Lompat ke isi

Konsep:Teori Penciptaan Al-Qur'an

Dari wikishia

Teori Penciptaan Al-Qur'an (Khalq al-Qur'an) adalah sebuah teori kalam yang menganggap Al-Qur'an sebagai suara dan huruf yang diciptakan oleh Allah dan diturunkan kepada Nabi (saw). Teori ini berlawanan dengan teori keazalian atau sifat qadim (dahulu) Al-Qur'an. Kelompok Muktazilah adalah pembela utama teori penciptaan Al-Qur'an, sementara Ashabul Hadits dan Asy'ariyah menentangnya dan menganggap Al-Qur'an bersifat qadim dan bukan makhluk. Kaum Syiah Imamiyah, dengan mengikuti para Imam (as) mereka, membela pandangan tentang penciptaan dan sifat huduts (kebaharian) Al-Qur'an; namun atas saran para Imam, mereka menjauhkan diri dari terlibat dalam perselisihan tersebut.

Penjelasan Teori

Berdasarkan teori penciptaan Al-Qur'an, Al-Qur'an adalah makhluk Allah dan tidak bersifat azali.[1] Para pembela teori ini meyakini bahwa Al-Qur'an adalah suara dan huruf teratur yang diwahyukan kepada Nabi (saw).[2] Sebaliknya, sekelompok teolog lain dan Ashabul Hadits menganggap Al-Qur'an bersifat qadim dan termasuk dalam sifat esensial Allah.[3] Pandangan ini menganggap Al-Qur'an sebagai makna azali dan hakikat tunggal dari kitab-kitab langit,[4] dan menganggap Al-Qur'an yang dibaca atau didengar bersifat hadits (baru) yang menceritakan tentang Kalamullah yang qadim.[5]

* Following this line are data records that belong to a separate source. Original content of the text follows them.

Glycine, serine and threonine metabolism in Slackia equolifaciens
Subsystem of 498718.3 (emmamglass/ProbioticsAndWomensHealth), a genome-scale metabolic model of Slackia equolifaciens. It holds 18 reactions and 21 genes.
The model file names no subsystems; reactions are grouped by the subsystem or pathway that their identifiers have in BiGG, VMH, KEGG or MetaCyc.

reaction | equation | compartment | EC | gene rule | PMID
L-O-Phosphoserine phosphohydrolase | phosphoserine + H2O → L-Serine + Phosphate | cytosol | 3.1.3.3 | pcat:Pcatena_05720 | -
L-Serine Ammonia-Lyase | L-Serine → NH3 + Pyruvate | cytosol | 4.2.1.13, 4.3.1.17, 4.3.1.19 | rob:CK5_25040 or shi:Shel_16320 | -
5,10-Methylenetetrahydrofolate:glycine hydroxymethyltransferase | L-Serine + Tetrahydrofolate ⇌ H2O + Glycine + 5-10-Methylenetetrahydrofolate | cytosol | 2.1.2.1 | shi:Shel_21550 | -
Rxn0-5234.M.Chlamyexp.L-Allo-Threonine | L-Allothreonine ⇌ Glycine + Acetaldehyde | cytosol | 4.1.2.48, 4.1.2.49, 4.1.2.5 | eyy:EGYY_15070 | -
Threonine Aldolase | L-Threonine ⇌ Glycine + Acetaldehyde | cytosol | 4.1.2.5 | eyy:EGYY_15070 | -
Homoserine Dehydrogenase | L-Homoserine + NAD ⇌ NADH + H+ + L-Aspartate4-semialdehyde | cytosol | 1.1.1.3 | shi:Shel_26330 | -
L-2,4-diaminobutyrate:2-oxoglutarate 4-aminotransferase | L-Aspartate4-semialdehyde + L-Glutamate ⇌ L-2,4-Diaminobutyrate + 2-Oxoglutarate | cytosol | 2.6.1.-, 2.6.1.76 | thk:CCZ27_04215 or pbh:AAW51_2718 | -
3Php Transaminase | 2-Oxoglutarate + phosphoserine ⇌ L-Glutamate + 3-Phosphonooxypyruvate | cytosol | 2.6.1.52 | shi:Shel_28230 | -
Phosphoglycerate Dehydrogenase | NAD + 3-Phosphoglycerate ⇌ 3-Phosphonooxypyruvate + NADH + H+ | cytosol | 1.1.1.95 | caer:CSV91_04125 or aeq:AEQU_0546 | -
N2-acetyl-L-2,4-diaminobutanoate amidohydrolase | (2S)-2-acetamido-4-aminobutanoate + H2O ⇌ Acetate + L-2,4-Diaminobutyrate | cytosol | 3.5.1.-, 3.5.1.125 | mci:Mesci_5716 or nso:NIASO_04230 | -
Homoserine Dehydrogenase | NADP + L-Homoserine ⇌ NADPH + H+ + L-Aspartate4-semialdehyde | cytosol | 1.1.1.3 | shi:Shel_26330 | -
Aspartate-Semialdehyde Dehydrogenase | 4-Phospho-L-aspartate + NADPH + H+ ⇌ NADP + Phosphate + L-Aspartate4-semialdehyde | cytosol | 1.2.1.11 | kci:CKCE_0405 or shi:Shel_16050 | -
D-Glycerate Dehydrogenase | Glycerate + NAD ⇌ Hydroxypyruvate + NADH + H+ | cytosol | 1.1.1.26, 1.1.1.29, 1.1.1.81 | ele:Elen_2705 | -
ATP:L-homoserine O-phosphotransferase | ATP + L-Homoserine → O-Phospho-L-homoserine + ADP + H+ | cytosol | 2.7.1.39 | shi:Shel_16080 | -
O-Phospho-L-homoserine phospho-lyase (adding water) | H2O + O-Phospho-L-homoserine → Phosphate + L-Threonine | cytosol | 4.2.3.1, 4.2.99.2 | shi:Shel_16070 | -
L-serine dehydratase | L-Threonine → 2-Oxobutyrate + NH3 | cytosol | 4.3.1.19 | rob:CK5_25040 | -
Creatine amidinohydrolase | Creatine + H2O → Urea + Sarcosine | cytosol | 3.5.3.3 | mamo:A6B35_32655 or sace:GIY23_15095 | -
Aspartate Kinase | ATP + L-Aspartate ⇌ ADP + 4-Phospho-L-aspartate | cytosol | 2.7.2.4 | shi:Shel_16060 | -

Perbedaan Pandangan Para Teolog

Menurut para peneliti, teori penciptaan Al-Qur'an awalnya dikemukakan oleh Ja'd bin Dirham dan kemudian Jahm bin Safwan,[6] dan Muktazilah membela hal tersebut dengan bersandar pada dalil Al-Qur'an dan akal.[7] Muktazilah meyakini bahwa menganggap Al-Qur'an sebagai qadim memiliki kemiripan dengan pandangan kaum Kristiani mengenai keazalian Nabi Isa (as).[8] Sebaliknya, Ashabul Hadits, Hasywiyah, Kullabiyah, dan beberapa ulama Ahlusunah seperti Ahmad bin Hanbal dan Abul Hasan al-Asy'ari menentang teori ini dan menekankan pada sifat qadim serta ketidak-makhlukan firman Ilahi.[9] Imamiyah juga menentang ke-qadim-an Al-Qur'an dan membela sifat kebaharian (huduts) darinya, namun menurut perkataan Syekh Mufid, demi menghindari kesalahpahaman, mereka menahan diri dari menyematkan label makhluk pada Al-Qur'an secara mutlak.[10]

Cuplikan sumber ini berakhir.